Purpose: This study addressed the challenge of detecting and classifying the severity of ductopenia in parotid glands, a structural abnormality characterized by a reduced number of salivary ducts, previously shown to be associated with salivary gland impairment. The aim of the study was to develop an automatic algorithm designed to improve diagnostic accuracy and efficiency in analyzing ductopenic parotid glands using sialo cone-beam CT (sialo-CBCT) images.

Methods: We developed an end-to-end automatic pipeline consisting of three main steps: (1) region of interest (ROI) computation, (2) parotid gland segmentation using the Frangi filter, and (3) ductopenia case classification with a residual neural network (RNN) augmented by multidirectional maximum intensity projection (MIP) images. To explore the impact of the first two steps, the RNN was trained on three datasets: (1) original MIP images, (2) MIP images with predefined ROIs, and (3) MIP images after segmentation.

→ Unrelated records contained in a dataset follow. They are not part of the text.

RHEA:54600: octanoyl-CoA + 2-oxoglutarate + O2 = 2-hydroxyoctanoyl-CoA + succinate + CO2

Left side:
- octanoyl-CoA [octanoyl-CoA(4−)]: CHEBI:57386; formula C29H46N7O17P3S, charge -4; SMILES CCCCCCCC(=O)SCCNC(=O)CCNC(=O)[C@H](O)C(C)(C)COP(=O)([O-])OP(=O)([O-])OC[C@H]1O[C@@H](n2cnc3c(N)ncnc32)[C@H](O)[C@@H]1OP(=O)([O-])[O-]
- 2-oxoglutarate [2-oxoglutarate(2−)]: CHEBI:16810; formula C5H4O5, charge -2; SMILES O=C([O-])CCC(=O)C(=O)[O-]
- O2 [dioxygen]: CHEBI:15379; formula O2, charge 0; SMILES O=O
Right side:
- 2-hydroxyoctanoyl-CoA [2-hydroxyoctanoyl-CoA(4−)]: CHEBI:138290; formula C29H46N7O18P3S, charge -4; SMILES CCCCCCC(O)C(=O)SCCNC(=O)CCNC(=O)[C@H](O)C(C)(C)COP(=O)([O-])OP(=O)([O-])OC[C@H]1O[C@@H](n2cnc3c(N)ncnc32)[C@H](O)[C@@H]1OP(=O)([O-])[O-]
- succinate [succinate(2−)]: CHEBI:30031; formula C4H4O4, charge -2; SMILES O=C([O-])CCC(=O)[O-]
- CO2 [carbon dioxide]: CHEBI:16526; formula CO2, charge 0; SMILES O=C=O
Reaction SMILES (left to right): CCCCCCCC(=O)SCCNC(=O)CCNC(=O)[C@H](O)C(C)(C)COP(=O)([O-])OP(=O)([O-])OC[C@H]1O[C@@H](N2C=NC3=C2N=CN=C3N)[C@H](O)[C@@H]1OP(=O)([O-])[O-].O=C([O-])CCC(=O)C(=O)[O-].O=O>>CCCCCCC(O)C(=O)SCCNC(=O)CCNC(=O)[C@H](O)C(C)(C)COP(=O)([O-])OP(=O)([O-])OC[C@H]1O[C@@H](N2C=NC3=C2N=CN=C3N)[C@H](O)[C@@H]1OP(=O)([O-])[O-].O=C([O-])CCC(=O)[O-].O=C=O
Status: approved, chemically balanced.

Enzymes curated in Swiss-Prot (4 proteins, 4 organisms):
- Homo sapiens (Human): PHYH, Phytanoyl-CoA dioxygenase, peroxisomal (O14832; physiological direction left-to-right; experimental; PMID:12031666)
- Bos taurus (Bovine): PHYH, Phytanoyl-CoA dioxygenase, peroxisomal (O18778; physiological direction left-to-right; by similarity)
- Mus musculus (Mouse): Phyh, Phytanoyl-CoA dioxygenase, peroxisomal (O35386; physiological direction left-to-right; by similarity)
- Rattus norvegicus (Rat): Phyh, Phytanoyl-CoA dioxygenase, peroxisomal (P57093; physiological direction left-to-right; by similarity)

Literature: PMID:12031666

Results: Evaluation was conducted on 126 parotid sialo-CBCT scans of normal, moderate, and severe ductopenic cases, yielding a high performance of 100% for the ROI computation and 89% for the gland segmentation. Improvements in accuracy and F1 score were noted among the original MIP images (accuracy: 0.73, F1 score: 0.53), ROI-predefined images (accuracy: 0.78, F1 score: 0.56), and segmented images (accuracy: 0.95, F1 score: 0.90). Notably, ductopenic detection sensitivity was 0.99 in the segmented dataset, highlighting the capabilities of the algorithm in detecting ductopenic cases.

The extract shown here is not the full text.